> Dataset records:
42. Dgdp Phosphotransferase, EC 2.7.4.6
   ATP + dGDP ⇌ ADP + dGTP  (cytosol)
   Genes: sang:SAIN_0785

43. 2'-Deoxyadenosine 5'-monophosphate phosphohydrolase, EC 3.1.3.5
   H2O + dAMP → Deoxyadenosine + Phosphate  (cytosol)
   Genes: spei:EHW89_09125 or soi:I872_02635 or siu:SII_1827 or bih:BIP78_1623 or bcir:C2I06_22655

44. Inosine:Phosphate Alpha-D-Ribosyltransferase, EC 2.4.2.1, 2.4.2.15
   HYXN + Ribose 1-phosphate → Phosphate + Inosine  (cytosol)
   Genes: sang:SAIN_1203 or ols:Olsu_1422 or sang:SAIN_1202

45. Xanthosine:Orthophosphate Ribosyltransferase, EC 2.4.2.-, 2.4.2.1
   XAN + Ribose 1-phosphate → Phosphate + Xanthosine  (cytosol)
   Genes: sang:SAIN_1203 or ols:Olsu_1422 or sang:SAIN_1202

46. Purine Nucleoside Phosphorylase, EC 2.4.2.1, 2.4.2.15
   Guanine + Ribose 1-phosphate → Phosphate + Guanosine  (cytosol)
   Genes: sang:SAIN_1203 or ols:Olsu_1422 or sang:SAIN_1202

47. Deoxyguanosine:orthophosphate ribosyltransferase, EC 2.4.2.1, 2.4.2.4
   Guanine + deoxyribose-1-phosphate → Phosphate + Deoxyguanosine  (cytosol)
   Genes: sang:SAIN_1203 or ols:Olsu_1422 or sang:SAIN_1202

48. Deoxyinosine:orthophosphate ribosyltransferase, EC 2.4.2.1, 2.4.2.4
   HYXN + deoxyribose-1-phosphate → Deoxyinosine + Phosphate  (cytosol)
   Genes: sang:SAIN_1203 or ols:Olsu_1422 or sang:SAIN_1202

49. Adenylate Cyclase, Nucleus, EC 4.6.1.1
   ATP → cAMP + PPi + H+  (cytosol)
   Genes: lbo:LBWT_16550 or psin:CAK95_04640 or len:LEP3755_10520 or bof:FQV39_14950 or ter:Tery_3412 or lfs:HFV01_24045 or mamo:A6B35_04355 or aba:Acid345_2395

50. Guanylate Cyclase, Nucleus, EC 4.6.1.1, 4.6.1.2
   GTP → cGMP + PPi + H+  (cytosol)
   Genes: lbo:LBWT_16550 or psin:CAK95_04640 or len:LEP3755_10520 or bof:FQV39_14950 or ter:Tery_3412 or lfs:HFV01_24045 or mamo:A6B35_04355 or aba:Acid345_2395

51. Xmp:Pyrophosphate Phosphoribosyltransferase, EC 2.4.2.22, 2.4.2.8
   PRPP + XAN → PPi + H+ + XMP  (cytosol)
   Genes: pchi:PC41400_10305 or sang:SAIN_0013 or sang:SAIN_0929

52. 3.6.4.9-RXN, EC 3.6.1.15, 3.6.1.3, 3.6.1.5
   H2O + ATP → ADP + Phosphate + H+  (cytosol)
   Genes: oho:Oweho_0489 or gsa:FOC50_02905 or sang:SAIN_0120 or aug:URS_0043 or saf:SULAZ_1426

53. XTP pyrophosphohydrolase, EC 3.6.1.-, 3.6.1.19, 3.6.1.66
   XTP + H2O → PPi + 2 H+ + XMP  (cytosol)
   Genes: sang:SAIN_1344 or ntr:B0W44_04475 or hadh:FRZ61_49710

54. GTP diphosphohydrolase (diphosphate-forming), EC 3.6.1.19, 3.6.1.8
   H2O + GTP → PPi + 2 H+ + GMP  (cytosol)
   Genes: sang:SAIN_1344 or ntr:B0W44_04475 or hadh:FRZ61_49710

55. 2',3'-Cyclic GMP 3'-nucleotidohydrolase, EC 3.1.4.16
   2',3'-Cyclic GMP + H2O ⇌ Gp + H+  (cytosol)
   Genes: soi:I872_02635 or bcir:C2I06_22655

56. 3'-nucleotidase (GMP), EC 3.1.3.6
   H2O + Gp → Phosphate + Guanosine  (cytosol)
   Genes: soi:I872_02635 or bcir:C2I06_22655

57. 2',3'-Cyclic AMP 3'-nucleotidohydrolase, EC 3.1.4.16
   2',3'-Cyclic AMP + H2O ⇌ 3'-AMP + H+  (cytosol)
   Genes: soi:I872_02635 or bcir:C2I06_22655

58. 3'-Adenosine monophosphate phosphohydrolase, EC 3.1.3.6
   H2O + 3'-AMP → Phosphate + Adenosine  (cytosol)
   Genes: soi:I872_02635 or bcir:C2I06_22655

59. Phosphoribosylaminoimidazole-Succinocarboxamide Synthetase, EC 6.3.2.6
   ATP + L-Aspartate + 5'-Phosphoribosyl-4-carboxy-5-aminoimidazole → SAICAR + ADP + Phosphate + 2 H+  (cytosol)
   Genes: sang:SAIN_0045

60. ATP:IDP phosphotransferase, EC 2.7.4.6
   ATP + IDP ⇌ ADP + ITP  (cytosol)
   Genes: sang:SAIN_0785

61. Inosine 5'-triphosphate pyrophosphohydrolase, EC 3.6.1.-, 3.6.1.19, 3.6.1.8
   H2O + ITP → PPi + 2 H+ + IMP  (cytosol)
   Genes: sang:SAIN_1344 or ntr:B0W44_04475 or hadh:FRZ61_49710

62. ATP:ADP phosphatransferase
   →
   Genes: sang:SAIN_0785 Closed in the default model.

63. Gdp Phosphotransferase, EC 2.7.4.6
   ATP + GDP ⇌ ADP + GTP  (cytosol)
   Genes: sang:SAIN_0785

64. Atp:Didp Phosphotransferase, EC 2.7.4.6
   dIDP + ATP ⇌ dITP + ADP  (cytosol)
   Genes: sang:SAIN_0785

65. 2'-Deoxyinosine-5'-triphosphate pyrophosphohydrolase, EC 3.6.1.-, 3.6.1.19
   dITP + H2O → dIMP + PPi + 2 H+  (cytosol)
   Genes: sang:SAIN_1344 or ntr:B0W44_04475 or hadh:FRZ61_49710

66. ATP:carbamate phosphotransferase, EC 2.7.2.2
   ADP + 2 H+ + Carbamoylphosphate → ATP + CO2 + NH3  (cytosol)
   Genes: sang:SAIN_0556

67. Adp-Ribose Pyrophosphatase, EC 3.6.1.-, 3.6.1.13, 3.6.1.21
   ADPribose + H2O → AMP + 2 H+ + ribose-5-phosphate  (cytosol)
   Genes: cale:FDN13_02605 or gym:GYMC10_1931 or sang:SAIN_0515

68. Hypoxanthine Phosphoribosyltransferase, EC 2.4.2.8
   PRPP + HYXN → PPi + H+ + IMP  (cytosol)
   Genes: sang:SAIN_0013

69. Gtp Diphosphokinase, EC 2.7.6.5
   ATP + GTP ⇌ AMP + 2 H+ + Guanosine 5'-triphosphate,3'-diphosphate  (cytosol)
   Genes: sang:SAIN_1106 or sang:SAIN_0241

70. Guanosine-5'-Triphosphate,3'-Diphosphate Pyrophosphatase, EC 3.6.1.11, 3.6.1.40
   Guanosine 5'-triphosphate,3'-diphosphate + H2O → Guanosine 3',5'-bis(diphosphate) + Phosphate + H+  (cytosol)
   Genes: tav:G4V39_10830

71. Guanosine-3',5'-bis(diphosphate) 3'-pyrophosphohydrolase, EC 3.1.7.2
   H2O + Guanosine 3',5'-bis(diphosphate) → PPi + GDP  (cytosol)
   Genes: sang:SAIN_0241

72. APS:ATP adenylyltransferase, EC 2.7.7.53
   ATP + APS → Sulfate + H+ + AppppA  (cytosol)
   Genes: mmal:CKJ54_13250

73. Bis(5'-Nucleosyl)-Tetraphosphatase (Symmetrical), EC 3.6.1.41
   AppppA + H2O ⇌ 2 ADP  (cytosol)
   Genes: pne:Pnec_0262

74. ADP:ATP adenylyltransferase, EC 2.7.7.53
   ATP + ADP → Phosphate + H+ + AppppA  (cytosol)
   Genes: mmal:CKJ54_13250

Genes: sang:SAIN_0054, sang:SAIN_0647, syf:Synpcc7942_2454, sang:SAIN_0013, pchi:PC41400_10305, sang:SAIN_0929, sang:SAIN_0047, gur:Gura_3828, cfm:BJL90_12025, bvl:BF3285c1_0489, rpd:RPD_1153, rpe:RPE_1761, fer:FNB15_04195, sang:SAIN_1678, kgy:EHF36_08190, sang:SAIN_0055, spei:EHW89_09125, soi:I872_02635, siu:SII_1827, bih:BIP78_1623, bcir:C2I06_22655, sang:SAIN_0050, lcr:LCRIS_01990, sang:SAIN_1203, ols:Olsu_1422, sang:SAIN_1202, sang:SAIN_0048, bpro:PMF13cell1_05378, clt:CM240_2724, lbo:LBWT_16550, psin:CAK95_04640, len:LEP3755_10520, bof:FQV39_14950, ter:Tery_3412, lfs:HFV01_24045, mamo:A6B35_04355, aba:Acid345_2395, pne:Pnec_0262, sang:SAIN_0396, oho:Oweho_0489, gsa:FOC50_02905, sang:SAIN_0120, aug:URS_0043, saf:SULAZ_1426, fte:Fluta_0943, sang:SAIN_1825, ptq:P700755_002655, sang:SAIN_1344, ntr:B0W44_04475, hadh:FRZ61_49710, sang:SAIN_0928, tav:G4V39_10830, sang:SAIN_0045, sang:SAIN_0059, sang:SAIN_0052, sang:SAIN_1254, jpo:G7058_09485, rmr:Rmar_0431, sang:SAIN_1255, abi:Aboo_1160, sang:SAIN_0785, sang:SAIN_0941, sang:SAIN_0556, cale:FDN13_02605, gym:GYMC10_1931, sang:SAIN_0515, sang:SAIN_1139, sang:SAIN_0046, sang:SAIN_0049, sang:SAIN_1106, sang:SAIN_0241, mmal:CKJ54_13250, sang:SAIN_1656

> What is expected:
Extract every line containing the string "nucleotidohydrolase" from the data above.

> Result below:
55. 2',3'-Cyclic GMP 3'-nucleotidohydrolase, EC 3.1.4.16
57. 2',3'-Cyclic AMP 3'-nucleotidohydrolase, EC 3.1.4.16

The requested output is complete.